**Aim of the exercise**: Could you copy all of the records below exactly as they appear?

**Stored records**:
One subsystem of EMBL GEMs Immundisolibacter cernigliae TR3 2, a genome-scale metabolic model of Immundisolibacter cernigliae TR3 2: 18 reactions and 15 genes.
The model file names no subsystems; reactions are grouped by the subsystem or pathway that their identifiers have in BiGG, VMH, KEGG or MetaCyc.

- Acetyl-CoA + L-Homoserine <-> CoA + O Acetyl L homoserine in the cytosol. Homoserine O trans acetylase (EC 2.3.1.31), encoded by WP_068802647.1 or (WP_083214694.1 and WP_083214999.1).
- Hydrogen sulfide + O Acetyl L homoserine -> Acetate + H+ + L-Homocysteine in the cytosol. O acetylhomoserine  thiol  lyase (EC 2.5.1.49), encoded by WP_068802647.1 or WP_068805895.1 or WP_068806372.1.
- S-Adenosyl-L-homocysteine + H2O <-> Adenosine + L-Homocysteine in the cytosol. Adenosylhomocysteinase (EC 3.3.1.1), encoded by WP_068805814.1.
- 5-Methyltetrahydrofolate + L-Homocysteine -> H+ + L-Methionine + 5,6,7,8-Tetrahydrofolate in the cytosol. Methionine synthase (EC 2.1.1.13), encoded by WP_068808502.1.
- ATP + H2O + L-Methionine -> S-Adenosyl-L-methionine + Phosphate + Diphosphate in the cytosol. Methionine adenosyltransferase (EC 2.5.1.6), encoded by WP_043105800.1 or WP_068804949.1 or WP_075968151.1.
- S-Adenosyl-L-methionine + Cytosine <-> S-Adenosyl-L-homocysteine + H+ + 5-Methylcytosine in the cytosol. Cytosine 5 methyltransferase (EC 2.1.1.37), no gene assigned.
- Hydrogen peroxide + L-Methionine -> H2O + L-Methionine Sulfoxide in the cytosol. Methionine oxidation (spontaneous), encoded by spontaneous.
- L-Methionine Sulfoxide + Reduced thioredoxin -> H2O + L-Methionine + Oxidized thioredoxin in the cytosol. L-methionine-S-oxide reductase (EC 1.8.4.14), encoded by (WP_068803211.1 and WP_068804340.1) or (WP_068803235.1 and WP_068804340.1) or (WP_068804340.1 and WP_068806441.1).
- Hydrogen peroxide + L-Methionine -> H2O + L-methionine-R-sulfoxide in the cytosol. Methionine oxidation 2 (spontaneous), encoded by spontaneous.
- L-methionine-R-sulfoxide + Reduced thioredoxin -> H2O + L-Methionine + Oxidized thioredoxin in the cytosol. L-methionine-R-sulfoxide reductase (EC 1.8.4.14), encoded by WP_068804219.1 or (WP_068803211.1 and WP_068804219.1) or (WP_068803235.1 and WP_068804219.1) or (WP_068804219.1 and WP_068806441.1).
- 5-Methyltetrahydrofolate + L-Homocysteine -> L-Methionine + 5,6,7,8-Tetrahydrofolate in the cytosol. METS (EC 2.1.1.13), encoded by WP_068808502.1.
- L-Cysteine + O Acetyl L homoserine -> Acetate + L-Cystathionine + H+ in the cytosol. Metb1 (EC 2.5.1.48), encoded by WP_068806372.1.
- L-Cystathionine + H2O -> 2-Oxobutanoate + L-Cysteine + Ammonium in the cytosol. Cystathionine g lyase (EC 4.4.1.1), encoded by WP_068806372.1.
- L-Cysteine + O-Succinyl-L-homoserine -> L-Cystathionine + H+ + Succinate in the cytosol. O-succinylhomoserine lyase (L-cysteine) (EC 2.5.1.48), encoded by WP_068802647.1 or WP_068806372.1.
- L-Cystathionine + H2O -> L-Homocysteine + Ammonium + Pyruvate in the cytosol. Cystathionine b-lyase (EC 4.4.1.8), encoded by WP_068802647.1 or WP_068806372.1.
- L-Homoserine + Succinyl-CoA -> CoA + O-Succinyl-L-homoserine in the cytosol. Homoserine O-succinyltransferase (EC 2.3.1.46), no gene assigned.
- Hydrogen sulfide + O-Succinyl-L-homoserine -> H+ + L-Homocysteine + Succinate in the cytosol. O-succinylhomoserine lyase (H2S) (EC 2.5.1.48), encoded by WP_068802647.1 or WP_068806372.1.
- H2O + O-Succinyl-L-homoserine -> 2-Oxobutanoate + H+ + Ammonium + Succinate in the cytosol. O succinylhomoserine lyase  elimination   reversible (EC 4.2.99.9), encoded by WP_068806372.1.

Subsystem: Methionine Metabolism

**Solution to the exercise**:
One subsystem of EMBL GEMs Immundisolibacter cernigliae TR3 2, a genome-scale metabolic model of Immundisolibacter cernigliae TR3 2: 18 reactions and 15 genes.
The model file names no subsystems; reactions are grouped by the subsystem or pathway that their identifiers have in BiGG, VMH, KEGG or MetaCyc.

- Acetyl-CoA + L-Homoserine <-> CoA + O Acetyl L homoserine in the cytosol. Homoserine O trans acetylase (EC 2.3.1.31), encoded by WP_068802647.1 or (WP_083214694.1 and WP_083214999.1).
- Hydrogen sulfide + O Acetyl L homoserine -> Acetate + H+ + L-Homocysteine in the cytosol. O acetylhomoserine  thiol  lyase (EC 2.5.1.49), encoded by WP_068802647.1 or WP_068805895.1 or WP_068806372.1.
- S-Adenosyl-L-homocysteine + H2O <-> Adenosine + L-Homocysteine in the cytosol. Adenosylhomocysteinase (EC 3.3.1.1), encoded by WP_068805814.1.
- 5-Methyltetrahydrofolate + L-Homocysteine -> H+ + L-Methionine + 5,6,7,8-Tetrahydrofolate in the cytosol. Methionine synthase (EC 2.1.1.13), encoded by WP_068808502.1.
- ATP + H2O + L-Methionine -> S-Adenosyl-L-methionine + Phosphate + Diphosphate in the cytosol. Methionine adenosyltransferase (EC 2.5.1.6), encoded by WP_043105800.1 or WP_068804949.1 or WP_075968151.1.
- S-Adenosyl-L-methionine + Cytosine <-> S-Adenosyl-L-homocysteine + H+ + 5-Methylcytosine in the cytosol. Cytosine 5 methyltransferase (EC 2.1.1.37), no gene assigned.
- Hydrogen peroxide + L-Methionine -> H2O + L-Methionine Sulfoxide in the cytosol. Methionine oxidation (spontaneous), encoded by spontaneous.
- L-Methionine Sulfoxide + Reduced thioredoxin -> H2O + L-Methionine + Oxidized thioredoxin in the cytosol. L-methionine-S-oxide reductase (EC 1.8.4.14), encoded by (WP_068803211.1 and WP_068804340.1) or (WP_068803235.1 and WP_068804340.1) or (WP_068804340.1 and WP_068806441.1).
- Hydrogen peroxide + L-Methionine -> H2O + L-methionine-R-sulfoxide in the cytosol. Methionine oxidation 2 (spontaneous), encoded by spontaneous.
- L-methionine-R-sulfoxide + Reduced thioredoxin -> H2O + L-Methionine + Oxidized thioredoxin in the cytosol. L-methionine-R-sulfoxide reductase (EC 1.8.4.14), encoded by WP_068804219.1 or (WP_068803211.1 and WP_068804219.1) or (WP_068803235.1 and WP_068804219.1) or (WP_068804219.1 and WP_068806441.1).
- 5-Methyltetrahydrofolate + L-Homocysteine -> L-Methionine + 5,6,7,8-Tetrahydrofolate in the cytosol. METS (EC 2.1.1.13), encoded by WP_068808502.1.
- L-Cysteine + O Acetyl L homoserine -> Acetate + L-Cystathionine + H+ in the cytosol. Metb1 (EC 2.5.1.48), encoded by WP_068806372.1.
- L-Cystathionine + H2O -> 2-Oxobutanoate + L-Cysteine + Ammonium in the cytosol. Cystathionine g lyase (EC 4.4.1.1), encoded by WP_068806372.1.
- L-Cysteine + O-Succinyl-L-homoserine -> L-Cystathionine + H+ + Succinate in the cytosol. O-succinylhomoserine lyase (L-cysteine) (EC 2.5.1.48), encoded by WP_068802647.1 or WP_068806372.1.
- L-Cystathionine + H2O -> L-Homocysteine + Ammonium + Pyruvate in the cytosol. Cystathionine b-lyase (EC 4.4.1.8), encoded by WP_068802647.1 or WP_068806372.1.
- L-Homoserine + Succinyl-CoA -> CoA + O-Succinyl-L-homoserine in the cytosol. Homoserine O-succinyltransferase (EC 2.3.1.46), no gene assigned.
- Hydrogen sulfide + O-Succinyl-L-homoserine -> H+ + L-Homocysteine + Succinate in the cytosol. O-succinylhomoserine lyase (H2S) (EC 2.5.1.48), encoded by WP_068802647.1 or WP_068806372.1.
- H2O + O-Succinyl-L-homoserine -> 2-Oxobutanoate + H+ + Ammonium + Succinate in the cytosol. O succinylhomoserine lyase  elimination   reversible (EC 4.2.99.9), encoded by WP_068806372.1.

Subsystem: Methionine Metabolism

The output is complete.